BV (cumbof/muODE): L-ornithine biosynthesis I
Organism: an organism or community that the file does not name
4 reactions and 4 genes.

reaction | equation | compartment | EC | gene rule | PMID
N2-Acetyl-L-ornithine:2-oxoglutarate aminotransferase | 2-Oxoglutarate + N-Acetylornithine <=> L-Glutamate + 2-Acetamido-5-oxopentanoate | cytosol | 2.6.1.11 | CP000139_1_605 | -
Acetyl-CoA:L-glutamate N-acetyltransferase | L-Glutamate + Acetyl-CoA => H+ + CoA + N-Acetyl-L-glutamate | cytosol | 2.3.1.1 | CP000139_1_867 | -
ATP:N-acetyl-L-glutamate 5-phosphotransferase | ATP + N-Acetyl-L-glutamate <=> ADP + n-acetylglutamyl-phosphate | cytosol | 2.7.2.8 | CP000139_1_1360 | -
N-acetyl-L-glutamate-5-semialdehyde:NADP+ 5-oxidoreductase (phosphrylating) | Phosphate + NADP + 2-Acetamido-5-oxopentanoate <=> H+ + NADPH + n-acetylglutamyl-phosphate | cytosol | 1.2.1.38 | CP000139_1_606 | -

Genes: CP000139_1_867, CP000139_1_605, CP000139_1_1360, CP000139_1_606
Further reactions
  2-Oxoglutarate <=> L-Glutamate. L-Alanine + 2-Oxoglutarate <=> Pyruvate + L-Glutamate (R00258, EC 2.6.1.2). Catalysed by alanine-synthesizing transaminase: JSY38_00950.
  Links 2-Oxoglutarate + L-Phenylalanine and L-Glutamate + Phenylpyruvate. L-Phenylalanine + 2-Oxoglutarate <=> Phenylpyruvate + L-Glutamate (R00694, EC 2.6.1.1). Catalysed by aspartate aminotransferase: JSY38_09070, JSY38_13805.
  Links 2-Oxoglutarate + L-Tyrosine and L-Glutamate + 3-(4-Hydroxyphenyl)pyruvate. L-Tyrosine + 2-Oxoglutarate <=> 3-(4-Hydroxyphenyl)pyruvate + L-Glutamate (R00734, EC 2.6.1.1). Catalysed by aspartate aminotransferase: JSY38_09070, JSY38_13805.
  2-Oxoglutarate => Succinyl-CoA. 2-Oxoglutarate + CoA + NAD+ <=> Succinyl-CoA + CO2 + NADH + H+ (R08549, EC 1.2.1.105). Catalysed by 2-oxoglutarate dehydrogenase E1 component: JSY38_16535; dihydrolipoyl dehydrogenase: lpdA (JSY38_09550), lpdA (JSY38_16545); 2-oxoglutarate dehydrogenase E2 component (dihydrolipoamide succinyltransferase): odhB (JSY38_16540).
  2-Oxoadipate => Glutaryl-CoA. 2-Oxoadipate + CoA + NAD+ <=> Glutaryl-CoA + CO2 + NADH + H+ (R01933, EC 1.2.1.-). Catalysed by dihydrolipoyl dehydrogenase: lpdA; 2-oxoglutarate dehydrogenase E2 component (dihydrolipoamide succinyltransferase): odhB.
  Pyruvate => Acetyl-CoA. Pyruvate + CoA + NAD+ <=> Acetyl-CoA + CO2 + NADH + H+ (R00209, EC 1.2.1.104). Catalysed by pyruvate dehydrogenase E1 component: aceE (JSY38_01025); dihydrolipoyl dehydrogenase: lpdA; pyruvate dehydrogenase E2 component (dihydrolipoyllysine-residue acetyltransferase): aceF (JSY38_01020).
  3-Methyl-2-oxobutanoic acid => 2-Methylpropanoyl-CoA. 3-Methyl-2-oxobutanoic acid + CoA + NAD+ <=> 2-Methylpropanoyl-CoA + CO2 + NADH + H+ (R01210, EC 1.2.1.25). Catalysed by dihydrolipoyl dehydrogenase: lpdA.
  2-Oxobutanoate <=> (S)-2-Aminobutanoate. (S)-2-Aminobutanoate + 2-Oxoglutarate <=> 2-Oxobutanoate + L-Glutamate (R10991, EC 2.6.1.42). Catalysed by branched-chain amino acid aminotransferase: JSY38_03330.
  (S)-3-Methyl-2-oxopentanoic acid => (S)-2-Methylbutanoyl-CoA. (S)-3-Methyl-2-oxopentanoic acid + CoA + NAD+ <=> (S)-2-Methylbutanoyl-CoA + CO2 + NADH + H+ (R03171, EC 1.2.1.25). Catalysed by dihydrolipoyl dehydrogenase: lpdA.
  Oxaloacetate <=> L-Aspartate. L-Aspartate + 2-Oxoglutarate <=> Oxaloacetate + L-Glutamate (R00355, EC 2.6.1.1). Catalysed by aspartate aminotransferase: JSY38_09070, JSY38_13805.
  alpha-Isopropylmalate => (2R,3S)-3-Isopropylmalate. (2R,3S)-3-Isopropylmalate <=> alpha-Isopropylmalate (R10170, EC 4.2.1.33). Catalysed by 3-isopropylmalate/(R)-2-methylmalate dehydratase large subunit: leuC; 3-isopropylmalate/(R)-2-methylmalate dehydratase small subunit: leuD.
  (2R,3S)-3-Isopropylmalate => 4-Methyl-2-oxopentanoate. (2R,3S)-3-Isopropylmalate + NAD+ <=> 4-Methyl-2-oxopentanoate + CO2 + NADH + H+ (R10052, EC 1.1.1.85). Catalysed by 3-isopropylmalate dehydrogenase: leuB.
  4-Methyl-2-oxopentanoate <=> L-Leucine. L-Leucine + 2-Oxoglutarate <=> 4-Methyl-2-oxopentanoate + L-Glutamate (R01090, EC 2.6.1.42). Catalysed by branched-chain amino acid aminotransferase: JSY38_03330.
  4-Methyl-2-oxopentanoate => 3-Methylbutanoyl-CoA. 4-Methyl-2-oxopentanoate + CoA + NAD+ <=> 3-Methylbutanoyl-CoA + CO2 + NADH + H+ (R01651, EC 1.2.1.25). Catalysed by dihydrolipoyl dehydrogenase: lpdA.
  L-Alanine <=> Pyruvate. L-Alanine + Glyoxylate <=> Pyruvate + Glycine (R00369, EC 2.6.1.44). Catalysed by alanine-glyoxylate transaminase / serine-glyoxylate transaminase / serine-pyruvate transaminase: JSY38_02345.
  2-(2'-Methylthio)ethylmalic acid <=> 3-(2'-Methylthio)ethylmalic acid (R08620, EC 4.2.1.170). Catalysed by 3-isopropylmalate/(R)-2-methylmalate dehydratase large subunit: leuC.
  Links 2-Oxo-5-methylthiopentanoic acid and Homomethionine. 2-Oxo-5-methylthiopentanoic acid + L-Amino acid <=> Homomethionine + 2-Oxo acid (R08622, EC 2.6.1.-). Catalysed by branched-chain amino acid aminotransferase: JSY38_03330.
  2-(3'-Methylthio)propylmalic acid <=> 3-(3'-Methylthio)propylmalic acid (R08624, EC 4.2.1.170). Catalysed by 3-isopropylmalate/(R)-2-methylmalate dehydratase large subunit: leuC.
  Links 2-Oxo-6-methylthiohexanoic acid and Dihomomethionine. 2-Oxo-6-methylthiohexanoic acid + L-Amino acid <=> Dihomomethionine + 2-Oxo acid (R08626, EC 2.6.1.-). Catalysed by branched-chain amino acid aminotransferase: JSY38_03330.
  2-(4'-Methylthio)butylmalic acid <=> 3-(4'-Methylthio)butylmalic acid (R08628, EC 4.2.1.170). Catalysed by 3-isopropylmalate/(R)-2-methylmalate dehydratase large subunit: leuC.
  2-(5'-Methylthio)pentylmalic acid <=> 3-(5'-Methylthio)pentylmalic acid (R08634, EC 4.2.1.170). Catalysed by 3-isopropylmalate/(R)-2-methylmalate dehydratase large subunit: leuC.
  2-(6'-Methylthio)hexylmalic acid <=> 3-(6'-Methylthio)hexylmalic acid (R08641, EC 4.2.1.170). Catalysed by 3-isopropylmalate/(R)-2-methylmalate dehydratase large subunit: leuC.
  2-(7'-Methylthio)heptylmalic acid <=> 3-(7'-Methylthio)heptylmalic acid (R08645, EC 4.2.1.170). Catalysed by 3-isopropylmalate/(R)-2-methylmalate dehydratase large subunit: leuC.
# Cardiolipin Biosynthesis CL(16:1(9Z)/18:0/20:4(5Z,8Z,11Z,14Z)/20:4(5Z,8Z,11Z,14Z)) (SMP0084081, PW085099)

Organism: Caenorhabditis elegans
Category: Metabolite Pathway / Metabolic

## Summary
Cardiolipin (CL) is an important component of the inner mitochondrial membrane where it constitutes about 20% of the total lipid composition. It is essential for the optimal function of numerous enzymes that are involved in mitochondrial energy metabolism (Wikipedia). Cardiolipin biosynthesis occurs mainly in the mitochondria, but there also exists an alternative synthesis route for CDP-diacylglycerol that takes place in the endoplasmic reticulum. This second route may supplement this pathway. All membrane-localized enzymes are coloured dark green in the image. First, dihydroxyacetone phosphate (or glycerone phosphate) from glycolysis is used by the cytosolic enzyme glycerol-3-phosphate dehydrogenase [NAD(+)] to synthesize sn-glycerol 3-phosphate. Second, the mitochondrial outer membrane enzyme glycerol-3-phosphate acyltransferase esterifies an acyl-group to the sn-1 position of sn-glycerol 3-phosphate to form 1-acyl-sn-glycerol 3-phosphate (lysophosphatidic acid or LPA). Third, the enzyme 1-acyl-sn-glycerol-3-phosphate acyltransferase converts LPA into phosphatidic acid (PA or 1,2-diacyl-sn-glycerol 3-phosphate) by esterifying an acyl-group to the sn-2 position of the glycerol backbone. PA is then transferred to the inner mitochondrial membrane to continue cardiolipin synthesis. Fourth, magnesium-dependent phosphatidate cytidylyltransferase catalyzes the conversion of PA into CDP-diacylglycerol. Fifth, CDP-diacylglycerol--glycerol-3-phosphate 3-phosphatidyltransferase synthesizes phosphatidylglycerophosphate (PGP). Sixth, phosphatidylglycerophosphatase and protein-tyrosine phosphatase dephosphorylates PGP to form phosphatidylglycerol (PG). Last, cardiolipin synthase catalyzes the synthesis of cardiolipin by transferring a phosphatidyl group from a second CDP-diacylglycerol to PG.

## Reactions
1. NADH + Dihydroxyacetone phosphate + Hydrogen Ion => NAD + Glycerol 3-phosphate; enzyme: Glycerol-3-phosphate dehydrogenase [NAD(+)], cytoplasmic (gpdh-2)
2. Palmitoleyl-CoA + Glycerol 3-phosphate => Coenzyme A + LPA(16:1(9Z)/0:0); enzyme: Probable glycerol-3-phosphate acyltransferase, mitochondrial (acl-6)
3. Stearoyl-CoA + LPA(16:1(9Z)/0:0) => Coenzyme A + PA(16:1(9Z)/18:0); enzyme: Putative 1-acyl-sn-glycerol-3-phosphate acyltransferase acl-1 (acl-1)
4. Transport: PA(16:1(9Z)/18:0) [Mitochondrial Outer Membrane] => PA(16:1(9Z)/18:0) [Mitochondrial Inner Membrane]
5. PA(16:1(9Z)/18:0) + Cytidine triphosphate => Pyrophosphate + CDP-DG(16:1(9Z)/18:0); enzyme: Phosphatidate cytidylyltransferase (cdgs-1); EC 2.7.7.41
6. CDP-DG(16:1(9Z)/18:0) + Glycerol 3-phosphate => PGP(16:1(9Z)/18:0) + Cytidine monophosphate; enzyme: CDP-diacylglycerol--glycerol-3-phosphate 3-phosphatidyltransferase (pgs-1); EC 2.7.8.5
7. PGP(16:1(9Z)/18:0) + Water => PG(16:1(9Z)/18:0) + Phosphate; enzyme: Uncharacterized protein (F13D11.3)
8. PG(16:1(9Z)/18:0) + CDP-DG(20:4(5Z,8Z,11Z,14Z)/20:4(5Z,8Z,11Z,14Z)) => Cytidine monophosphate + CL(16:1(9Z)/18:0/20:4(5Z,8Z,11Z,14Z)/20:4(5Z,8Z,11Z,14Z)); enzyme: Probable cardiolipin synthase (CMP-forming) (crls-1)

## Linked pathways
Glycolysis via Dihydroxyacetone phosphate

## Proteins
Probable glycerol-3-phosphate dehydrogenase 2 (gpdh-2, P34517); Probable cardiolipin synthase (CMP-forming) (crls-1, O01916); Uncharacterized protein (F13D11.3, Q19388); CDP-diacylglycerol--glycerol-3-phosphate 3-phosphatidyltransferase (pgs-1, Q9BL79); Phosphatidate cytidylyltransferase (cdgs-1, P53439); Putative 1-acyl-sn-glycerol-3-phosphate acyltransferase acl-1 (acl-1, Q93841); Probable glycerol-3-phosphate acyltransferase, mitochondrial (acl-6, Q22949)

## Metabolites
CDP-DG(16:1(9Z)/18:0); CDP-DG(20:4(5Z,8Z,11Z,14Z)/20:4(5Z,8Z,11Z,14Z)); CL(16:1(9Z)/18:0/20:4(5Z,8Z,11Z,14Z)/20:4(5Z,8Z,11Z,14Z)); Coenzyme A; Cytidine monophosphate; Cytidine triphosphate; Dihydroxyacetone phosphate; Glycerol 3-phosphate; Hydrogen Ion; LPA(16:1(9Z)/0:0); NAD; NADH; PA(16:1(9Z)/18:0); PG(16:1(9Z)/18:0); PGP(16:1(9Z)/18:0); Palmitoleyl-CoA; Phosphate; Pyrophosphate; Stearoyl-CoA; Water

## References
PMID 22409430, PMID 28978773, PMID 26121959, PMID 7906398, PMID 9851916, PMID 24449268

---+---

Extract from the data every line where "Coenzyme" shows up.

◆ **Answer to this problem**
2. Palmitoleyl-CoA + Glycerol 3-phosphate => Coenzyme A + LPA(16:1(9Z)/0:0); enzyme: Probable glycerol-3-phosphate acyltransferase, mitochondrial (acl-6)
3. Stearoyl-CoA + LPA(16:1(9Z)/0:0) => Coenzyme A + PA(16:1(9Z)/18:0); enzyme: Putative 1-acyl-sn-glycerol-3-phosphate acyltransferase acl-1 (acl-1)
CDP-DG(16:1(9Z)/18:0); CDP-DG(20:4(5Z,8Z,11Z,14Z)/20:4(5Z,8Z,11Z,14Z)); CL(16:1(9Z)/18:0/20:4(5Z,8Z,11Z,14Z)/20:4(5Z,8Z,11Z,14Z)); Coenzyme A; Cytidine monophosphate; Cytidine triphosphate; Dihydroxyacetone phosphate; Glycerol 3-phosphate; Hydrogen Ion; LPA(16:1(9Z)/0:0); NAD; NADH; PA(16:1(9Z)/18:0); PG(16:1(9Z)/18:0); PGP(16:1(9Z)/18:0); Palmitoleyl-CoA; Phosphate; Pyrophosphate; Stearoyl-CoA; Water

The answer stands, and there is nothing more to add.